Exposition
A program can be seen as a text file. This text file is nothing but a series of instructions that say things like we need this thing, we need to store it here, when event a happens, we need to then cause event b to happen, and so on. From a computer view, everything becomes a series of binary. How does this happen though? The transition from a text file into an executable? This page is a light refresher on the memory layouts of programs.
Core Ideas
When a program is loaded into memory, the OS will allocate a logical block of space. We say logical because in reality that block may or may not be fragmented.
This is done via an abstraction called virtual address space. The program will arrange itself assuming a starting point of 0x0 or some baseline and number its references accordingly. The program then talks to the CPU which then talks to the Memory Managment Unit (MMU) that will actually look up the correct location for the reference. The OS maintains Page Table (book) and it is read by the MMU.
The MMU has its own cache the TLB (Translation Lookaside Buffer) which lists the last 64 to 1024 translations as a nice speedup.
Stacks
Conventionally, stacks start at the top (higher numbered memory addresses) and grow downwards.
Heaps
Heaps start at the bottom (lower numbered memory addresses) and grow up. A heap of trash climbs up. A stack of bricks falls down.

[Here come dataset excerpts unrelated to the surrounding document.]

Phenylalanine metabolism in Bradyrhizobium japonicum E109
Subsystem of AGORA2 Bradyrhizobium japonicum E109, a genome-scale metabolic model of Bradyrhizobium japonicum E109, version 2.01. It holds 16 reactions and 20 genes.

reaction | equation | compartment | EC | gene rule | PMID
3HCINNMH: 3-hydroxycinnamate hydroxylase | 3-hydroxycinnamic acid + H+ + NADH + O2 -> 2,3-dihydroxicinnamic acid + H2O + NAD+ | cytosol | 1.14.13.- | Bradyrhizobium_japonicum_E109__.RAST.CDS.4721 | -
3HPPPNH: 3-(3-hydroxy-phenyl)propionate hydroxylase | 3-(3-hydroxy-phenyl)propionate + H+ + NADH + O2 -> 3-(2,3-Dihydroxyphenyl)propanoate + H2O + NAD+ | cytosol | 1.14.13.- | Bradyrhizobium_japonicum_E109__.RAST.CDS.4721 | -
DDPA: 3-deoxy-D-arabino-heptulosonate 7-phosphate synthetase | D-Erythrose 4-phosphate + H2O + Phosphoenolpyruvate -> 2-Dehydro-3-deoxy-D-arabino-heptonate 7-phosphate + phosphate | cytosol | 4.1.2.15 | Bradyrhizobium_japonicum_E109__.RAST.CDS.5664 and Bradyrhizobium_japonicum_E109__.RAST.CDS.6360 and unknown gene | -
DHQS: 3-dehydroquinate synthase | 2-Dehydro-3-deoxy-D-arabino-heptonate 7-phosphate -> 3-Dehydroquinate + phosphate | cytosol | 4.2.3.4 | Bradyrhizobium_japonicum_E109__.RAST.CDS.205 | -
DHQTi: 3-dehydroquinate dehydratase, irreversible | 3-Dehydroquinate -> 3-Dehydroshikimate + H2O | cytosol | 4.2.1.10 | Bradyrhizobium_japonicum_E109__.RAST.CDS.5770 or Bradyrhizobium_japonicum_E109__.RAST.CDS.8984 | -
SHK3Dr: shikimate dehydrogenase | 3-Dehydroshikimate + H+ + NADPH <-> NADP+ + Shikimate | cytosol | 1.1.1.25 | (Bradyrhizobium_japonicum_E109__.RAST.CDS.6259 or Bradyrhizobium_japonicum_E109__.RAST.CDS.2510 or Bradyrhizobium_japonicum_E109__.RAST.CDS.1969) or Bradyrhizobium_japonicum_E109__.RAST.CDS.1123 | -
SHKK: shikimate kinase | ATP + Shikimate -> ADP + H+ + Shikimate 5-phosphate | cytosol | 2.7.1.71 | Bradyrhizobium_japonicum_E109__.RAST.CDS.206 | -
PSCVT: 3-phosphoshikimate 1-carboxyvinyltransferase | Phosphoenolpyruvate + Shikimate 5-phosphate <-> 5-O-(1-Carboxyvinyl)-3-phosphoshikimate + phosphate | cytosol | 2.5.1.19 | Bradyrhizobium_japonicum_E109__.RAST.CDS.761 | -
CHORS: chorismate synthase | 5-O-(1-Carboxyvinyl)-3-phosphoshikimate -> chorismate + phosphate | cytosol | 4.2.3.5 | Bradyrhizobium_japonicum_E109__.RAST.CDS.7477 | -
LARGNAT: L-arogenate:2-oxoglutarate aminotransferase | L-Arogenate + Oxaloacetate <-> L-aspartate + Prephenate | cytosol | 2.6.1.57 | Bradyrhizobium_japonicum_E109__.RAST.CDS.1569 | -
PPNDH: prephenate dehydratase | H+ + Prephenate -> CO2 + H2O + keto-phenylpyruvate | cytosol | 4.2.1.51 | Bradyrhizobium_japonicum_E109__.RAST.CDS.8753 or Bradyrhizobium_japonicum_E109__.RAST.CDS.5384 | -
PHETA1: Phenylalanine Transaminase | 2-Oxoglutarate + L-phenylalanine <-> L-glutamate + keto-phenylpyruvate | cytosol | 2.6.1.1, 2.6.1.42, 2.6.1.5, 2.6.1.57, 2.6.1.58, 2.6.1.9 | Bradyrhizobium_japonicum_E109__.RAST.CDS.1569 and Bradyrhizobium_japonicum_E109__.RAST.CDS.1569 | -
PPOR: Phenylpyruvate:Oxygen Oxidoreductase (Hydroxylating, Decarboxylating) | O2 + keto-phenylpyruvate -> 2-Hydroxyphenylacetate + CO2 | cytosol | 1.13.11.27 | Bradyrhizobium_japonicum_E109__.RAST.CDS.1117 or Bradyrhizobium_japonicum_E109__.RAST.CDS.304 | -
MELTOX: Melilotate 3-monooxygenase | H+ + Melilotate + NADH + O2 -> 3-(2,3-Dihydroxyphenyl)propanoate + H2O + NAD+ | cytosol | 1.14.13.4 | Bradyrhizobium_japonicum_E109__.RAST.CDS.4721 | -
OP4ENH: 2-oxopent-4-enoate hydratase | H2O + 2-Oxopent-4-enoate -> 4-Hydroxy-2-oxopentanoate | cytosol | 4.2.1.80 | Bradyrhizobium_japonicum_E109__.RAST.CDS.610 | -
PACCOAL: Phenylacetate Coenzyme A Ligase | ATP + CoA + phenylacetate -> AMP + phenylacetyl-CoA(4-) + Diphosphate | cytosol | 6.2.1.30 | Bradyrhizobium_japonicum_E109__.RAST.CDS.7168 | -

Genes: Bradyrhizobium_japonicum_E109__.RAST.CDS.4721, Bradyrhizobium_japonicum_E109__.RAST.CDS.7477, Bradyrhizobium_japonicum_E109__.RAST.CDS.5664, Bradyrhizobium_japonicum_E109__.RAST.CDS.6360, Bradyrhizobium_japonicum_E109__.RAST.CDS.205, Bradyrhizobium_japonicum_E109__.RAST.CDS.5770, Bradyrhizobium_japonicum_E109__.RAST.CDS.8984, Bradyrhizobium_japonicum_E109__.RAST.CDS.1569, Bradyrhizobium_japonicum_E109__.RAST.CDS.610, Bradyrhizobium_japonicum_E109__.RAST.CDS.7168, Bradyrhizobium_japonicum_E109__.RAST.CDS.8753, Bradyrhizobium_japonicum_E109__.RAST.CDS.5384, Bradyrhizobium_japonicum_E109__.RAST.CDS.1117, Bradyrhizobium_japonicum_E109__.RAST.CDS.304, Bradyrhizobium_japonicum_E109__.RAST.CDS.761, Bradyrhizobium_japonicum_E109__.RAST.CDS.6259, Bradyrhizobium_japonicum_E109__.RAST.CDS.2510, Bradyrhizobium_japonicum_E109__.RAST.CDS.1969, Bradyrhizobium_japonicum_E109__.RAST.CDS.1123, Bradyrhizobium_japonicum_E109__.RAST.CDS.206
Organism: Malus domestica
Source: MdomesticaCyc enzyme list, placed on PMN pathways by enzyme name (computationally predicted pathway/genome database)

Reaction steps:
1. glycerone phosphate + NAD(P)H + H+ => sn-glycerol 3-phosphate + NAD(P)+ (EC 1.1.1.94)
   no enzyme is linked to this step in the database
2. an acyl-[acyl-carrier protein] + sn-glycerol 3-phosphate => a 2-lysophosphatidate + a soluble [acyl-carrier protein] (EC 2.3.1.15)
   enzyme: acyl-acp:sn-glycerol-3-phosphate 1-O-acyltransferase, encoded by MD01G1136800, MD04G1148700, MD04G1148900, MD06G1026700, MD07G1201800, MD08G1174800, MD09G1043100, MD09G1151400, MD09G1285900, MD10G1138100, MD12G1162100, MD13G1082600, MD15G1361500, MD16G1081700, MD16G1279400, MD17G1044600, MD17G1139100, MD17G1278500, MD00G1083900
3. a 2-lysophosphatidate + an acyl-[acyl-carrier protein] => a phosphatidate + a soluble [acyl-carrier protein] (EC 2.3.1.51)
   no enzyme is linked to this step in the database
4. CTP + a phosphatidate + H+ => a CDP-diacylglycerol + diphosphate (EC 2.7.7.41)
   enzyme: CTP:phosphatidate cytidyltransferase, encoded by MD02G1210300, MD05G1245400, MD05G1357100, MD07G1115700, MD10G1330800
5. a CDP-diacylglycerol + sn-glycerol 3-phosphate => CMP + a phosphatidylglycerophosphate + H+ (EC 2.7.8.5)
   enzyme: phosphatidylglycerophosphate synthase, encoded by MD01G1114900, MD07G1182900
6. a phosphatidylglycerophosphate + H2O => a phosphatidylglycerol + phosphate (EC 3.1.3.27)
   enzyme: phosphatidylglycerophosphatase, encoded by MD09G1152800, MD17G1140200

Genes (28): MD01G1136800, MD04G1148700, MD04G1148900, MD06G1026700, MD07G1201800, MD08G1174800, MD09G1043100, MD09G1151400, MD09G1285900, MD10G1138100, MD12G1162100, MD13G1082600, MD15G1361500, MD16G1081700, MD16G1279400, MD17G1044600, MD17G1139100, MD17G1278500, MD00G1083900, MD02G1210300, MD05G1245400, MD05G1357100, MD07G1115700, MD10G1330800, MD01G1114900, MD07G1182900, MD09G1152800, MD17G1140200

Pathway name: phosphatidylglycerol biosynthesis I (plastidic)

Identifier: PWY4FS-7
Pathway class: Phosphatidylglycerol Biosynthesis
Sub-pathways: CDP-diacylglycerol biosynthesis II
Evidence in the reference record: computational

Summary (from the reference record of this pathway):
This pathway occurs in the plastid. Plastid envelop and thylakoid membranes are predominated by glycolipids. Phosphatidylglycerol is the the only phospholipid found in chloroplast thylakoids, and is critical for the structural and functional integrity of the thylakoid membranes. In this pathway, phosphatidylglycerol is assembled de novo from the newly synthesized fatty acids (acyl-ACPs) within the plastid. It is also referred as the prokaryotic pathway. In Arabidopsis, this pathway accounts for about 85% of phosphatidylglycerol in the plastid.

Stack and Heap Interaction
The stack starts at the higher address (right side) and grows down (left). The heap starts at the lower address (left side) and grows up (right). You might ask if they will ever touch. Yes but long before that the program will be terminated by the OS due to system limit and guard pages around the stack being violated.
Code
The compiled instructions of your program resider in this text segment area of the allocated memory block. It’s read-only and can not change.
Data Segements
Variables reside here; static and global. Typically you have variables you have initalized and those you have yet to. In either case, you have delcared for them and thus space must be allocated.
Heap
This is the dynamic memory allocation. The amount of data your program will use at runtime is never known.
Stack
The stack is used for function calls and local variables. For every function call, a stack frame is added to the stack.
Ordering
| Segment | Relative Address | Direction of Growth |
|---|---|---|
| Kernel Space | Highest (e.g., 0xFFFFFFFF) | Fixed |
| Stack | High | Downwards ↓ |
| (The Gap) | Mid-High | — |
| Heap | Mid-Low | Upwards ↑ |
| Data (.bss & .data) | Low | Fixed |
| Text (Code) | Lowest (e.g., 0x00000000) | Fixed |
Example Implementations
C++
Automatic variables are on the stack and vanish at function end. Dynamic variables declared by new are placed on the heap. Memory management is on you as there is no garbage collector.
Java
The stack will only hold primitives and references. Everything else is on the heap. JVM Garbage Collector manages said heap.
Go
Go will determine if a variables goes on the stack or the heap. There is a garbage collector and the compiler through ‘escape analysis’ optimizes layout for you.
Python
Stack stores frame for every function calls. The frames only contain references. Everything is on the heap. Memory management is done by reference counting and when nothing on the stack references the object on the heap. It is deleted.
Example Walkthroughs
C++
#include <iostream>
int main() {
const char* message = "Hello, World!"; // String literal
std::cout << message << std::endl;
return 0;
}note that the function std::count is part of the standard library. The CPU jumps from the text segment of the program to the library’s memory space. The standard function is loaded into the “gap” of the allocated memory.
Python
# python_hello.py
message = "Hello World"
print(message)The string itself is a PyObject. Every object contains the data itself and meta data, namely the reference count and a pointer to the type. Python doesnt use the hardware stack instead; it provides its own stack. Every frame itself is a PyObject and the garbage collector is of the highest order.